Recently, stone’s popularity as a main structural material has dwindled with the release of newer technologies that can be shaped as needed, like steel. Nowadays, it is commonly used in construction applications such as masonry for bridges or dams, or for decorative purposes as a kitchen countertop or for landscaping.

Types and Uses

As previously mentioned, stone is derived from naturally occurring rock types which are either igneous, metamorphic, or sedimentary. Igneous rocks are formed from cooled magma or lava, and they mostly include hard rocks like granite and basalt, and some soft rocks. Metamorphic stone is derived from pre-existing stone that has been subjected to physical or chemical changes under intense heat or pressure. Examples of popular metamorphic stone include the easily carved marble and slate which is commonly used as plates for roofing. Sedimentary is compacted stone commonly found near a body of water where deposits form strata under heat and pressure [7]. The best example of sedimentary rock that is commonly used in buildings is limestone.
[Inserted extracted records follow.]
Thiamine diphosphate biosynthesis in Planococcus versutus

Class: Cofactor biosynthesis. Proteins placed by automatic annotation (unreviewed entries).

Sub-pathway: 4-methyl-5-(2-phosphoethyl)-thiazole from 5-(2-hydroxyethyl)-4-methylthiazole
Step 1 of 1: hydroxyethylthiazole kinase (EC 2.7.1.50). Genes: thiM (I858_009245, A0A1B1S1W0)
  5-(2-hydroxyethyl)-4-methylthiazole + ATP = 4-methyl-5-(2-phosphooxyethyl)-thiazole + ADP + H(+) [RHEA:24212]

Sub-pathway: thiamine phosphate from 4-amino-2-methyl-5-diphosphomethylpyrimidine and 4-methyl-5-(2-phosphoethyl)-thiazole
Step 1 of 1: thiamine phosphate synthase (EC 2.5.1.3). Genes: thiE (I858_009255, A0A1B1S1V8)
  4-methyl-5-(2-phosphooxyethyl)-thiazole + 4-amino-2-methyl-5-(diphosphooxymethyl)pyrimidine + H(+) = thiamine phosphate + diphosphate [RHEA:22328]
  2-(2-carboxy-4-methylthiazol-5-yl)ethyl phosphate + 4-amino-2-methyl-5-(diphosphooxymethyl)pyrimidine + 2 H(+) = thiamine phosphate + CO2 + diphosphate [RHEA:47848]
  2-[(2R,5Z)-2-carboxy-4-methylthiazol-5(2H)-ylidene]ethyl phosphate + 4-amino-2-methyl-5-(diphosphooxymethyl)pyrimidine + 2 H(+) = thiamine phosphate + CO2 + diphosphate [RHEA:47844]

Not placed at a step:
Member: tRNA uracil 4-sulfurtransferase (EC 2.8.1.4). Genes: thiI (I858_001475, A0A1B1RXU3)
  [ThiI sulfur-carrier protein]-S-sulfanyl-L-cysteine + a uridine in tRNA + 2 reduced [2Fe-2S]-[ferredoxin] + ATP + H(+) = [ThiI sulfur-carrier protein]-L-cysteine + a 4-thiouridine in tRNA + 2 oxidized [2Fe-2S]-[ferredoxin] + AMP + diphosphate [RHEA:24176]
  [ThiS sulfur-carrier protein]-C-terminal Gly-Gly-AMP + S-sulfanyl-L-cysteinyl-[cysteine desulfurase] + AH2 = [ThiS sulfur-carrier protein]-C-terminal-Gly-aminoethanethioate + L-cysteinyl-[cysteine desulfurase] + A + AMP + 2 H(+) [RHEA:43340]
Member: aminopyrimidine aminohydrolase (EC 3.5.99.2). Genes: I858_009240 (A0A1B1S1V7)
  4-amino-5-aminomethyl-2-methylpyrimidine + H2O = 4-amino-5-hydroxymethyl-2-methylpyrimidine + NH4(+) [RHEA:31799]
  thiamine + H2O = 5-(2-hydroxyethyl)-4-methylthiazole + 4-amino-5-hydroxymethyl-2-methylpyrimidine + H(+) [RHEA:17509]
Thiamine diphosphate biosynthesis in Paenirhodobacter enshiensis

Class: Cofactor biosynthesis. Proteins placed by automatic annotation (unreviewed entries).

Sub-pathway: thiamine phosphate from 4-amino-2-methyl-5-diphosphomethylpyrimidine and 4-methyl-5-(2-phosphoethyl)-thiazole
Step 1 of 1: thiamine phosphate synthase (EC 2.5.1.3). Genes: CG50_04660 (A0A086XUN2)
  2-(2-carboxy-4-methylthiazol-5-yl)ethyl phosphate + 4-amino-2-methyl-5-(diphosphooxymethyl)pyrimidine + 2 H(+) = thiamine phosphate + CO2 + diphosphate [RHEA:47848]
  4-methyl-5-(2-phosphooxyethyl)-thiazole + 4-amino-2-methyl-5-(diphosphooxymethyl)pyrimidine + H(+) = thiamine phosphate + diphosphate [RHEA:22328]
  2-[(2R,5Z)-2-carboxy-4-methylthiazol-5(2H)-ylidene]ethyl phosphate + 4-amino-2-methyl-5-(diphosphooxymethyl)pyrimidine + 2 H(+) = thiamine phosphate + CO2 + diphosphate [RHEA:47844]

Not placed at a step:
Member: phosphomethylpyrimidine synthase (EC 4.1.99.17). Genes: thiC (CG50_04680, A0A086XUN5)
  5-amino-1-(5-phospho-beta-D-ribosyl)imidazole + S-adenosyl-L-methionine = 4-amino-2-methyl-5-(phosphooxymethyl)pyrimidine + CO + 5'-deoxyadenosine + formate + L-methionine + 3 H(+) [RHEA:24840]
Member: thiazole synthase (EC 2.8.1.10). Genes: thiG (CG50_04665, A0A086XUN3)
  [ThiS sulfur-carrier protein]-C-terminal-Gly-aminoethanethioate + 2-iminoacetate + 1-deoxy-D-xylulose 5-phosphate = [ThiS sulfur-carrier protein]-C-terminal Gly-Gly + 2-[(2R,5Z)-2-carboxy-4-methylthiazol-5(2H)-ylidene]ethyl phosphate + 2 H2O + H(+) [RHEA:26297]
Organism: Gluconacetobacter azotocaptans. Proteins placed by automatic annotation (unreviewed entries).

Sub-pathway: 4-methyl-5-(2-phosphoethyl)-thiazole from 5-(2-hydroxyethyl)-4-methylthiazole
Step 1 of 1: hydroxyethylthiazole kinase (EC 2.7.1.50). Genes: thiM (HLH34_09210, A0A7W4JSN9)
  5-(2-hydroxyethyl)-4-methylthiazole + ATP = 4-methyl-5-(2-phosphooxyethyl)-thiazole + ADP + H(+) [RHEA:24212]

Sub-pathway: thiamine phosphate from 4-amino-2-methyl-5-diphosphomethylpyrimidine and 4-methyl-5-(2-phosphoethyl)-thiazole
Step 1 of 1: thiamine phosphate synthase (EC 2.5.1.3). Genes: thiE (HLH34_15465, A0A7W4PG82)
  2-[(2R,5Z)-2-carboxy-4-methylthiazol-5(2H)-ylidene]ethyl phosphate + 4-amino-2-methyl-5-(diphosphooxymethyl)pyrimidine + 2 H(+) = thiamine phosphate + CO2 + diphosphate [RHEA:47844]
  4-methyl-5-(2-phosphooxyethyl)-thiazole + 4-amino-2-methyl-5-(diphosphooxymethyl)pyrimidine + H(+) = thiamine phosphate + diphosphate [RHEA:22328]
  2-(2-carboxy-4-methylthiazol-5-yl)ethyl phosphate + 4-amino-2-methyl-5-(diphosphooxymethyl)pyrimidine + 2 H(+) = thiamine phosphate + CO2 + diphosphate [RHEA:47848]

Sub-pathway: thiamine diphosphate from thiamine phosphate
Step 1 of 1: thiamine-phosphate kinase (EC 2.7.4.16). Genes: thiL (HLH34_11870, A0A7W4PED4)
  thiamine phosphate + ATP = thiamine diphosphate + ADP [RHEA:15913]

Not placed at a step:
Member: phosphomethylpyrimidine synthase (EC 4.1.99.17). Genes: thiC (HLH34_03610, A0A7W4JQV2)
  5-amino-1-(5-phospho-beta-D-ribosyl)imidazole + S-adenosyl-L-methionine = 4-amino-2-methyl-5-(phosphooxymethyl)pyrimidine + CO + 5'-deoxyadenosine + formate + L-methionine + 3 H(+) [RHEA:24840]
Member: thiazole synthase (EC 2.8.1.10). Genes: thiG (HLH34_11995, A0A7W4JTQ9)
  [ThiS sulfur-carrier protein]-C-terminal-Gly-aminoethanethioate + 2-iminoacetate + 1-deoxy-D-xylulose 5-phosphate = [ThiS sulfur-carrier protein]-C-terminal Gly-Gly + 2-[(2R,5Z)-2-carboxy-4-methylthiazol-5(2H)-ylidene]ethyl phosphate + 2 H2O + H(+) [RHEA:26297]
Member: aminopyrimidine aminohydrolase (EC 3.5.99.2). Genes: tenA (HLH34_06765, A0A7W4JRX8)
  4-amino-5-aminomethyl-2-methylpyrimidine + H2O = 4-amino-5-hydroxymethyl-2-methylpyrimidine + NH4(+) [RHEA:31799]
  thiamine + H2O = 5-(2-hydroxyethyl)-4-methylthiazole + 4-amino-5-hydroxymethyl-2-methylpyrimidine + H(+) [RHEA:17509]
Other members. Genes: thiD (HLH34_09110, A0A7W4JSM0), thiO (HLH34_11985, A0A7W4JTU8)

Pathway: thiamine diphosphate biosynthesis (cofactor biosynthesis) in Gluconacetobacter azotocaptans.
Organism: Trifolium pratense
Source: MapMan bin assignment (PLAZA 5.0)

NADP-reduction-targeted (5):
TPR.G17232, TPR.G31942, TPR.G4571, TPR.G2498, TPR.G2133

Non-NADP-reduction-targeted (2):
TPR.G29030 TPR.G37877

MapMan bin: Photosynthesis > photophosphorylation > linear electron flow > ferredoxin electron carrier activities
Identifier: 1.1.5.1
Parent terms: is a Photosynthesis > photophosphorylation > linear electron flow
Child terms with annotated genes: Photosynthesis > photophosphorylation > linear electron flow > ferredoxin electron carrier activities > NADP-reduction-targeted ferredoxin (Fd) (5); Photosynthesis > photophosphorylation > linear electron flow > ferredoxin electron carrier activities > non-NADP-reduction-targeted ferredoxin (FdC) (2)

More information regarding the different types of rocks and their properties can be found in the following section.

Granite

Granite is a type of igneous rock found deep beneath earth’s crust. It varies in both colour and density depending on its mineral composition which mainly contains quartz and feldspar among other minerals—giving granite its recognizably mottled appearance [5, 8]. Generally, the amount of quartz embedded in the granite will determine its colour where lighter colours of granite will have more quartz as opposed to darker granites which contain less quartz. The hardness rating of all granite lies at around 6 or 7 on the Mohs scale—a scale to determine the hardness of a mineral by comparing its resistance to scratching with ten existing minerals rated from 1 through 10 (1 being talc and 10 being diamond) [9]. Granite is also incredibly strong “with compressive strength of 19,000 pounds per square inch (psi)”, making it the optimal material “for countertops, steps, driveway curbing and fireplaces” [5, 7]. As for construction applications, granite is commonly used for “bridge components, retaining walls, stone columns, road metal, ballast for railways, foundation, stonework and coarse aggregates in concrete.” [7]

Basalt

Basalt is another type of rock derived from igneous rocks—more specifically volcanic rocks. It is dark gray or black in colour and “rich in iron and magnesium” with a 45 to 52 percent silica content, making it less viscous than other volcanic rocks with higher silica content [11, 12]. Given its compressive strength of about 29,000 to 50,760 psi, basalt serves great use as “road metals, aggregates for concrete… rubble masonry works for bridge piers, river walls and dams”, and in pavement [7].

Marble

Formed from heated and pressurized sedimentary rocks, marble is a metamorphic rock, characterized by the crystallization of minerals during its formation as evidenced by its veiny appearance. Marble is a soft stone, ranking at a 3 or 4 on the Mohs scale with a compressive strength of 7,500 psi [5]. In ancient times, marble was made popular by the Greeks and Romans as they used it in a variety of their structures for its beauty and its ease of carving [14]. Nowadays, applications of marble are mainly for ornamental purposes which include “stone facing slabs, flooring, facing works… columns,… steps etc.” [7]. In case of its use as a kitchen countertop, marble must be sealed as it is vulnerable to acids and will be damaged upon contact.

Slate

Slate is a metamorphic rock composed of “quartz, aluminum, chlorite magnetite, and other minerals” giving it a darker colour in shades of gray, red, purple, and green [5]. Its formation from layers of clays and volcanic ash allows for it to be easily broken into thin and durable planes. Slate is a hard rock, falling at 6 on the Mohs scale with a compressive strength varying from 14,500 to 29,000 psi [5, 7]. It is also “naturally resistant to chemicals and stains”, making for excellent applications “as roofing tiles, slabs, pavements etc.” [5, 7].

Limestone

Derived from the accumulated decay of ancient organisms along seabeds, limestone is a soft sedimentary rock with a 50% composition of calcium carbonate, and the rest being “other forms of calcium, magnesium, silica (which gives limestone much of its hardness), and other minerals” [5]. As a softer type of rock, limestone lies at a 3 or 4 on the Mohs scale with a compressive strength of 8,000 psi. Like marble, it’s vulnerable to acid which will cause the edges to round off with enough exposure to acid rain. Limestone is available in gray as well as various beige-tone colours, and similarly to granite, its colour depends on its mineral composition. Common applications of limestone include “interior surfaces, exterior cladding, flooring, landscaping and pavers” [5].

Steel

Prior to steel, iron was the go-to metallic element used in a variety of applications from weapon and tool forgery to structural support in buildings all over the world. In the mid 1850s, Henry Bessemer invented the blast furnace—the first method for mass producing steel—and around the year 1870, steel quickly replaced iron as a cheaper material with its versatility and superior properties [18].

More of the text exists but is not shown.